__Exercise instructions__: Only lines holding "alanine" are needed; copy each of them from the data below.

Items listed in a dataset
▼▼▼

# entrainment of circadian clock

Organism: Sus scrofa
Source: Gene Ontology annotations
Aspect: biological process
Evidence codes: IMP mutant phenotype; ISS sequence or structural similarity

The synchronization of a circadian rhythm to environmental time cues such as light.

Genes annotated directly (3):
- GNA11 (G protein subunit alpha 11): involved in, ISS (occurs in pinealocyte)
- CHRM1 (cholinergic receptor muscarinic 1): involved in, IMP (occurs in pinealocyte) PMID:12196552
- GNAQ (G protein subunit alpha q): involved in, ISS (occurs in pinealocyte)

Further genes annotated to more specific terms (19):
ID2, PML, SIK1, ATOH7, PPP1CC, TP53, PER1, FBXL21, FBXL3, PDE6B, PER3, CRTC1, BHLHE40, USP2, RBM4B, PPP1CB, PER2, CRY1, CRY2

Identifier: GO:0009649
Parent terms: is a response to external stimulus; is a regulation of circadian rhythm
Child terms with annotated genes: entrainment of circadian clock by photoperiod (19)
Organism: Homo sapiens
Source: EHMN, ConsensusPathDB

Genes (78):
- AARS2 (alanyl-tRNA synthetase 2, mitochondrial)
- AGXT (alanine--glyoxylate aminotransferase)
- ALAS1 (5'-aminolevulinate synthase 1)
- ALAS2 (5'-aminolevulinate synthase 2)
- AMT (aminomethyltransferase)
- AOC1 (amine oxidase copper containing 1)
- CHDH (choline dehydrogenase)
- CKB (creatine kinase B)
- CKMT1A (creatine kinase, mitochondrial 1A)
- CKMT1B (creatine kinase, mitochondrial 1B)
- CKMT2 (creatine kinase, mitochondrial 2)
- DAO (D-amino acid oxidase)
- DLD (dihydrolipoamide dehydrogenase)
- DMGDH (dimethylglycine dehydrogenase)
- GATM (glycine amidinotransferase)
- GCAT (glycine C-acetyltransferase)
- GLDC (glycine decarboxylase)
- GLOD4 (glyoxalase domain containing 4)
- GLYAT (glycine-N-acyltransferase)
- HAO1 (hydroxyacid oxidase 1)
- HAO2 (hydroxyacid oxidase 2)
- LDHD (lactate dehydrogenase D)
- NAGS (N-acetylglutamate synthase)
- NUP107 (nucleoporin 107)
- NUP133 (nucleoporin 133)
- NUP153 (nucleoporin 153)
- NUP155 (nucleoporin 155)
- NUP160 (nucleoporin 160)
- NUP188 (nucleoporin 188)
- NUP205 (nucleoporin 205)
- NUP210 (nucleoporin 210)
- NUP210L (nucleoporin 210 like)
- NUP214 (nucleoporin 214)
- NUP35 (nucleoporin 35)
- NUP37 (nucleoporin 37)
- NUP42 (nucleoporin 42)
- NUP43 (nucleoporin 43)
- NUP50 (nucleoporin 50)
- NUP54 (nucleoporin 54)
- NUP58 (nucleoporin 58)
- NUP62 (nucleoporin 62)
- NUP62CL (nucleoporin 62 C-terminal like)
- NUP85 (nucleoporin 85)
- NUP88 (nucleoporin 88)
- NUP93 (nucleoporin 93)
- NUP98 (nucleoporin 98 and 96 precursor)
- PDPR (pyruvate dehydrogenase phosphatase regulatory subunit)
- PIPOX (pipecolic acid and sarcosine oxidase)
- RANBP2 (RAN binding protein 2)
- SARDH (sarcosine dehydrogenase)
- SARS2 (seryl-tRNA synthetase 2, mitochondrial)
- SLC15A2 (solute carrier family 15 member 2)
- SLC16A1 (solute carrier family 16 member 1)
- SLC16A3 (solute carrier family 16 member 3)
- SLC16A7 (solute carrier family 16 member 7)
- SLC16A8 (solute carrier family 16 member 8)
- SLC1A4 (solute carrier family 1 member 4)
- SLC1A5 (solute carrier family 1 member 5)
- SLC22A5 (solute carrier family 22 member 5)
- SLC36A1 (solute carrier family 36 member 1)
- SLC38A1 (solute carrier family 38 member 1)
- SLC38A2 (solute carrier family 38 member 2)
- SLC38A3 (solute carrier family 38 member 3)
- SLC38A4 (solute carrier family 38 member 4)
- SLC38A5 (solute carrier family 38 member 5)
- SLC3A2 (solute carrier family 3 member 2)
- SLC43A1 (solute carrier family 43 member 1)
- SLC43A2 (solute carrier family 43 member 2)
- SLC5A7 (solute carrier family 5 member 7)
- SLC6A12 (solute carrier family 6 member 12)
- SLC6A14 (solute carrier family 6 member 14)
- SLC6A8 (solute carrier family 6 member 8)
- SLC7A1 (solute carrier family 7 member 1)
- SLC7A10 (solute carrier family 7 member 10)
- SLC7A2 (solute carrier family 7 member 2)
- SLC7A3 (solute carrier family 7 member 3)
- SLC7A6 (solute carrier family 7 member 6)
- TARS2 (threonyl-tRNA synthetase 2, mitochondrial)

Pathway: Glycine, serine, alanine and threonine metabolism
Disease: Smith-Magenis syndrome
Species: Mus musculus
Database: Alliance of Genome Resources disease annotations
Description: A chromosomal deletion syndrome that is characterized by mild-to-moderate infantile hypotonia, minor skeletal anomalies, prepubertal short stature, brachydactyly, ophthalmologic and otolaryngologic abnormalities, peripheral neuropathy, developmental delay, cognitive impairment, and behavioral abnormalities that has material basis in a 3.7-Mb interstitial deletion in chromosome 17p11.2 or sometimes by mutations in the RAI1 gene in the same region.
Identifier: DOID:0060768
Synonyms: 17p11.2 microdeletion syndrome; 17p11.2 Monosomy; Chromosome 17p11.2 Deletion Syndrome; SMCR; Smith-Magenis syndrome chromosome region; SMS
Parent terms: is a chromosomal deletion syndrome; is a Chronobiology Disorders; is a Multiple Abnormalities
Evidence codes: IEA electronic annotation; TAS traceable author statement

Associated genes (2):
- Mfap4 (microfibrillar-associated protein 4): implicated via orthology, IEA based on mfap4.2 (Dre)
- Rai1 (retinoic acid induced 1): implicated, TAS (Rai1<tm2.1Luo>) PMID:27693255; TAS (Rai1<tm1Jrl>) PMID:15746153; TAS (Rai1<tm1Jrl>) PMID:20663924 | implicated via orthology, IEA based on RAI1 (Hsa)
Organism: Mus musculus (genes given as human orthologs)
Source: Harmonizome dataset MPO Gene-Phenotype Associations
Set type: phenotype
Association: gene-phenotype associations from phenotyping studies of knockout mice
Measurement: association by various assays depending on phenotype

Genes (21):
ATP2A2, ATP2C1, AURKB, CD34, CDK11A, CYLD, EGR1, ERRFI1, GSTP1, KRAS, KRT14, KRT9, MAPKAPK5, PAQR3, PPARD, PRKCA, PRKCH, SFN, TNFRSF1A, TNFRSF1B, TP53

Gene list: increased skin papilloma incidence
Link: http://www.informatics.jax.org/searches/Phat.cgi?id=MP:0002051
ABplppapap
Caenorhabditis elegans, WormBase anatomy annotations

embryonic cell

Identifier: WBbt:0006570
Parent terms: is a embryonic cell

Genes expressed here (6):
- C50F7.5 (Basic proline-rich protein): WBPaper00040986
- egl-18 (Putative transcription factor egl-18): WBPaper00004833
- elt-6 (Transcription factor elt-6): WBPaper00004833
- hcp-3 (Histone H3-like centromeric protein hcp-3): uncertain, WBPaper00005281
- myrf-2 (Myelin regulatory factor homolog 2, N-terminal): WBPaper00040986
- ten-1 (EGF-like domain-containing protein;Teneurin-1;Tox-GHH domain-containing protein): WBPaper00025239
Organism: Homo sapiens
Source: Enrichr library lncHUB lncRNA Co-Expression
Set type: genes whose expression correlates most with the named gene across public RNA-seq samples
Resource: https://amp.pharm.mssm.edu/lnchub/

Genes (100):
A1CF, ABCB4, ABCC6, ABCG5, ABCG8, ABHD6, ACAA2, ACBD4, ACOX2, ACSM5, ADH1A, ADH4, ADH6, AGMO, AGXT, ALAD, ALB, ANGPTL3, APOH, ASPDH, C8A, C8B, CDO1, CFHR2, CPB2,
CPN2, CRADD, CYP2C9, CYP4A22, CYP4F2, CYP8B1, DAO, DPYS, EHHADH, F11, F12, F13B, F2, F7, FTCD, GCKR, GLYCTK, GRHPR, HAAO, HAGH, HAO1, HPX, HSD17B6, HYAL1, INHBC,
ITIH1, ITIH4, KHK, KLC4, KLF15, KLKB1, LDHD, MAT1A, MIP, MLXIPL, MMUT, MST1, MTARC2, MTHFS, MTTP, NUDT7, OTC, PAH, PANK1, PCK2, PECR, PHYH, PIPOX, PLG, PON1,
PPARA, PROC, PROX1, PXMP2, RBP4, RGN, RIDA, SARDH, SERPINA10, SERPINC1, SERPIND1, SLC25A20, SLC25A42, SLC27A5, SLC2A2, SLC38A4, SLCO1B1, ST20-MTHFS, TEX56P, TFR2, TLCD4, TTC38, TTPA, UPB1, USP30

Gene list: LINC00526
Gene list: endosomal transport (GO:0016197)
Species: Caenorhabditis elegans
Database: WormEnrichr library GO Biological Process GeneRIF Predicted zscore
Set type: genes predicted for the term from their co-expression with genes already linked to it

Genes (200):
aakg-1, adm-2, aex-3, akap-1, B0198.3, B0511.12, B0546.3, bris-1, C01F1.6, C15H9.4, C56C10.11, camt-1, cest-26, chc-1, ckr-2, clk-2, clp-4, clr-1, cyld-1, daf-2, daf-4, daf-5, daf-8, dagl-2, dcaf-1,
dgk-4, dgk-5, dhhc-8, dip-2, dkf-2, dmsr-8, dyn-1, eat-6, eel-1, efr-3, egl-10, egl-27, egl-4, egl-8, epg-5, F09E5.10, F10G7.9, F23H11.2, F25F8.1, F28C1.3, F41H10.3, F46F11.1, F53C11.5, F53C3.5, fbxl-3,
fmil-1, fnip-2, frm-10, frpr-19, fzr-1, gap-3, gbb-1, gei-17, gex-3, gldi-2, gop-1, gpa-7, gpcp-1, grk-2, hda-4, hecd-1, hgap-2, hipr-1, hpo-11, hpo-27, hum-1, hum-2, ida-1, ikke-1, ints-2,
ipla-2, jip-1, jnk-1, K05F1.6, K10C3.4, kdin-1, klp-4, lat-1, let-711, let-765, lin-45, lin-59, lpd-3, lst-6, M01B12.4, M03C11.1, M04F3.5, magi-1, mask-1, mca-3, mgl-2, micu-3, mig-38, mig-39, mnk-1,
mpz-1, mrck-1, mrp-6, mtm-10, nca-2, nhl-2, nhr-6, nrx-1, nsf-1, nte-1, nxf-1, olrn-1, osm-1, pad-1, par-1, pde-2, pde-3, pezo-1, phka-1, phkb-1, pifk-1A, piki-1, pis-1, pitr-1, plc-1,
pld-1, plx-1, pmr-1, ppk-3, psme-4, ptc-1, ptp-3, qui-1, rabx-5, rbc-1, rbc-2, rbf-1, rde-1, ret-1, rin-1, rpi-2, rpm-1, rrf-2, rrf-3, rskn-1, sax-7, scpr-1, scrm-1, sec-16A.1, skn-1,
sma-9, smg-1, snx-13, ssl-1, T04C9.1, T09A5.4, T24B8.7, T28B11.1, tag-77, tbc-14, tbc-9, tftc-1, toe-4, tol-1, trk-1, trpp-9, ttc-17, tub-2, twk-2, unc-11, unc-116, unc-14, unc-16, unc-2, unc-26,
unc-34, unc-40, unc-53, unc-73, unc-79, vab-1, vps-11, vps-13D, vps-15, vps-50, wdfy-3, Y43F8C.3, Y50D7A.8, Y54G2A.26, Y55B1AR.2, Y59A8B.21, Y71G10AR.4, Y75B8A.13, zfp-1, ZK688.5, zoo-1, ztf-17, ztf-7, zyg-8, zyg-9
Organism: Mus musculus
Source: MSigDB 2026.2.Mm, Mammalian Phenotype Ontology

Members (79):
Aicda, Aplf, Arid3a, Atm, Bach2, Batf, Bcl3, Ccr7, Cd28, Cd37, Cd3e, Cd40lg, Cd79a, Clptm1l, Clta, Cr2, Cyld, Cyren, Dbr1, Dock2, Ercc1, Ercc6l2, Esr1, Exo1, Fam72a,
Fli1, H2ax, Hoxc4, Icos, Icosl, Ifngr2, Igha, Ighg1, Ighm, Il2, Il21, Il2rg, Irf4, Lta, Ltb, Lyn, Map3k14, Mdc1, Mir155, Mre11a, Msh2, Nfil3, Nfkb1, Nfkb2, Nfkbid,
Nhej1, Niban3, Pik3cd, Pms2, Prkdc, Ptgs2, Rag1, Rif1, Rnf168, Rnf8, Rragc, Ruvbl2, Sesn1, Shld1, Smad7, Sppl2a, Stat6, Swap70, Tnf, Tnfrsf13b, Tnfsf13, Trp53bp1, Ung, Vav2, Xrcc5,
Zap70, Zc3h12a, Zeb1, Zfp574

Gene list: MP_ABNORMAL_CLASS_SWITCH_RECOMBINATION
anomaly in the rearrangement of the heavy chain genes of differentiating B cells such that the initially encoded heavy chain IgM molecule is altered to one encoding IgG, IgA or IgE; normally, this allows the body to produce antibodies with different effector functions
Exact source: MP:0004816
# muscle cell projection membrane (GO:0036195)

Organism: Homo sapiens
Source: miEAA, GO Annotations indirect mature

microRNAs (32):
hsa-miR-98-5p, hsa-miR-1976, hsa-miR-4279, hsa-let-7c-5p, hsa-let-7a-5p, hsa-miR-6513-3p, hsa-miR-6778-3p, hsa-miR-6890-3p, hsa-miR-1304-3p, hsa-miR-610, hsa-let-7f-5p, hsa-miR-4284, hsa-let-7g-5p, hsa-miR-8062, hsa-let-7d-5p, hsa-miR-129-5p, hsa-miR-4458, hsa-let-7e-5p, hsa-miR-5586-5p, hsa-miR-6772-3p, hsa-miR-6727-3p, hsa-miR-3667-3p, hsa-miR-4722-3p, hsa-let-7b-5p, hsa-miR-149-5p,
hsa-miR-6747-3p, hsa-miR-4500, hsa-let-7i-5p, hsa-miR-5692a, hsa-miR-4268, hsa-miR-202-3p, hsa-miR-4448
SLIRP, SLIRP-OT1, SLIT1, SLIT2, SLIT3, SLITRK1, SLITRK2, SLITRK3, SLITRK4, SLITRK5, SLK, SLMAP, SLN, SLPI, SLTM, SLU7, SLURP1, SLX4, SLX4IP, SLX9, SMAD1, SMAD2, SMAD3, SMAD4, SMAD5,
SMAD6, SMAD7, SMAD9, SMAGP, SMAP1, SMAP2, SMARCA1, SMARCA2, SMARCA4, SMARCA5, SMARCAD1, SMARCAL1, SMARCB1, SMARCC1, SMARCC2, SMARCD1, SMARCD2, SMARCD3, SMARCE1, SMC1A, SMC1B, SMC2, SMC3, SMC4, SMC5,
SMC6, SMCHD1, SMCO1, SMCO2, SMCO3, SMCO4, SMCR8, SMDT1, SMG1, SMG5, SMG6, SMG7, SMG8, SMG9, SMIM1, SMIM10, SMIM10L1, SMIM10L2A, SMIM10L2B, SMIM12, SMIM13, SMIM14, SMIM15, SMIM17, SMIM18,
SMIM19, SMIM20, SMIM22, SMIM23, SMIM24, SMIM26, SMIM28, SMIM29, SMIM30, SMIM31, SMIM32, SMIM35, SMIM36, SMIM38, SMIM39, SMIM43, SMIM5, SMIM7, SMIM8, SMIM9, SMKR1, SMLR1, SMN1, SMNDC1, SMO,
SMOC1, SMOC2, SMOX, SMPD1, SMPD2, SMPD3, SMPD4, SMPDL3A, SMPDL3B, SMR3B, SMS, SMTN, SMTNL2, SMU1, SMUG1, SMURF1, SMURF2, SMYD1, SMYD2, SMYD3, SMYD4, SMYD5, SNAI1, SNAI2, SNAI3,
SNAP23, SNAP25, SNAP29, SNAP47, SNAP91, SNAPC1, SNAPC2, SNAPC3, SNAPC4, SNAPC5, SNAPIN, SNCA, SNCAIP, SNCB, SNCG, SND1, SNED1, SNF8, SNIP1, SNN, SNORC, SNPH, SNRK, SNRNP200, SNRNP25,
SNRNP27, SNRNP35, SNRNP40, SNRNP48, SNRNP70, SNRPA, SNRPA1, SNRPB, SNRPB2, SNRPC, SNRPD1, SNRPD2, SNRPD3, SNRPE, SNRPF, SNRPG, SNRPN, SNTA1, SNTB1, SNTB2, SNTG1, SNTG2, SNTN, SNU13, SNUPN,
SNURF, SNW1, SNX1, SNX10, SNX11, SNX12, SNX13, SNX14, SNX15, SNX16, SNX17, SNX18, SNX19, SNX2, SNX21, SNX22, SNX24, SNX25, SNX27, SNX29, SNX3, SNX30, SNX31, SNX32, SNX33,
SNX4, SNX5, SNX6, SNX7, SNX8, SNX9, SOAT1, SOAT2, SOBP, SOCS1, SOCS2, SOCS3, SOCS4, SOCS5, SOCS6, SOCS7, SOD1, SOD2, SOD3, SOHLH2, SON, SORBS1, SORBS2, SORBS3, SORCS1,
SORCS2, SORCS3, SORD, SORL1, SORT1, SOS1, SOS2, SOST, SOSTDC1, SOWAHA, SOWAHB, SOWAHC, SOWAHD, SOX1, SOX10, SOX11, SOX12, SOX13, SOX14, SOX15, SOX17, SOX18, SOX2, SOX21, SOX30,
SOX4, SOX5, SOX6, SOX7, SOX8, SOX9, SP1, SP100, SP110, SP140L, SP2, SP3, SP4, SP5, SP6, SP7, SP8, SP9, SPA17, SPAAR, SPACA1, SPACA3, SPACA4, SPACA5, SPACA6,
SPACA7, SPACA9, SPAG1, SPAG16, SPAG17, SPAG4, SPAG5, SPAG6, SPAG7, SPAG8, SPAG9, SPAM1, SPARC, SPARCL1, SPART, SPAST, SPATA1, SPATA12, SPATA13, SPATA16, SPATA17, SPATA18, SPATA2, SPATA20, SPATA21,
SPATA22, SPATA24, SPATA2L, SPATA3, SPATA31G1, SPATA32, SPATA33, SPATA4, SPATA45, SPATA46, SPATA6, SPATA6L, SPATA7, SPATA8, SPATA9, SPATC1, SPATC1L, SPATS1, SPATS2, SPATS2L, SPC24, SPC25, SPCS1, SPCS2, SPCS3,
SPDEF, SPDL1, SPDYA, SPDYC, SPDYE4, SPECC1, SPECC1L, SPEF1, SPEF2, SPEG, SPEM2, SPEN, SPESP1, SPG11, SPG21, SPG7, SPHK1, SPHK2, SPHKAP, SPI1, SPIB, SPIC, SPICE1, SPIDR, SPIN1,
SPIN2A, SPIN2B, SPIN3, SPIN4, SPINDOC, SPINK1, SPINK13, SPINK14, SPINK2, SPINK4, SPINK5, SPINK6, SPINK9, SPINT1, SPINT2, SPINT3, SPIRE1, SPIRE2, SPMAP1, SPMAP2, SPMAP2L, SPMIP1, SPMIP10, SPMIP11, SPMIP2
Organism: Homo sapiens
Source: Enrichr library Orphanet Augmented 2021
Set type: genes associated with a disease
Resource: http://www.orphadata.org/

Genes (102):
ACIN1, ADAR, AFF1, ARID1A, ARID1B, ARID2, ATXN7, BAZ2A, BCOR, BIRC6, BRD1, BTAF1, CDK12, CHD2, CHD8, CICP14, CREBBP, DDX17, DICER1, DIDO1, DNHD1, EP300, EP400, FAM193A, GTF2IP12,
HECTD4, HELZ, HIVEP1, HTT, HUWE1, KANSL1, KAT6A, KDM2A, KDM3B, KDM5C, KDM6A, KDM6B, KMT2A, KMT2B, KMT2C, KMT2D, LATS1, LENG8, MAML1, MED12, MED13L, MSL2, MYSM1, NCOA2, NIPBL,
NPIPB3, NR2C2, NSD1, NUP153, NUTM2D, NUTM2G, OGT, PCNX1, PDPK2P, PHF12, PHF8, POGZ, POLR2A, POM121, PRR12, PRR14L, RBM33, SCAF8, SETD1B, SETD2, SETD5, SIN3A, SMCR8, SMG1, SON,
SP1, SPDYE16, SPEN, SRCAP, SRRM2, TAF1, TCF20, TET3, TNKS2, TRAPPC10, TRRAP, TSSK4, UBN2, UBR4, UBR5, USP24, USP34, VPS13D, WNK1, YLPM1, ZBTB40, ZFYVE26, ZNF417, ZNF592, ZNF609,
ZXDC, ZZEF1

Gene set: Kabuki syndrome ORPHA:2322
Relations of Homo sapiens EML4 in MSigDB transcription factor motif sets, through Pathway Commons

EML4 has its expression controlled by GATA1; HAND1; HLF; HNF1A; LEF1; MEF2A; SOX5; SP1; SRF; STAT4; TCF3; TCF4; YY1.
Plasmin Effects in Inflammation
Homo sapiens, Enrichr library Elsevier Pathway Collection

Set type: genes taking part in a curated pathway
Resource: http://www.transgene.ru/disease-pathways/

Genes (68):
A2M, AKT1, ANXA2, ATF2, BCAR1, C1R, C1S, CCL2, CCL20, CD40, CDC42, ENO1, F12, F2R, FN1, FOS, GNA12, GNA13, GNA15, GNAQ, IKBKB, IL1A, IL1B, JAK1, JUN,
KLK1, KLKB1, KNG1, MAP2K1, MAP2K2, MAP2K3, MAP2K4, MAP2K6, MAP2K7, MAP3K1, MAP3K11, MAPK1, MAPK3, MMP1, MMP13, MMP3, NFKBIA, PDPK1, PLAT, PLAU, PLAUR, PLG, PLGRKT, PRKCE, PXN,
RAC1, RAF1, RASGRF1, RASGRP1, RHOA, S100A10, SERPINE1, SERPINF2, SERPING1, SPINK5, SRC, STAT1, STAT3, TF, TFPI2, TGFB1, TNF, TYK2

▲▲▲

__Response below__:
- AGXT (alanine--glyoxylate aminotransferase)
Pathway: Glycine, serine, alanine and threonine metabolism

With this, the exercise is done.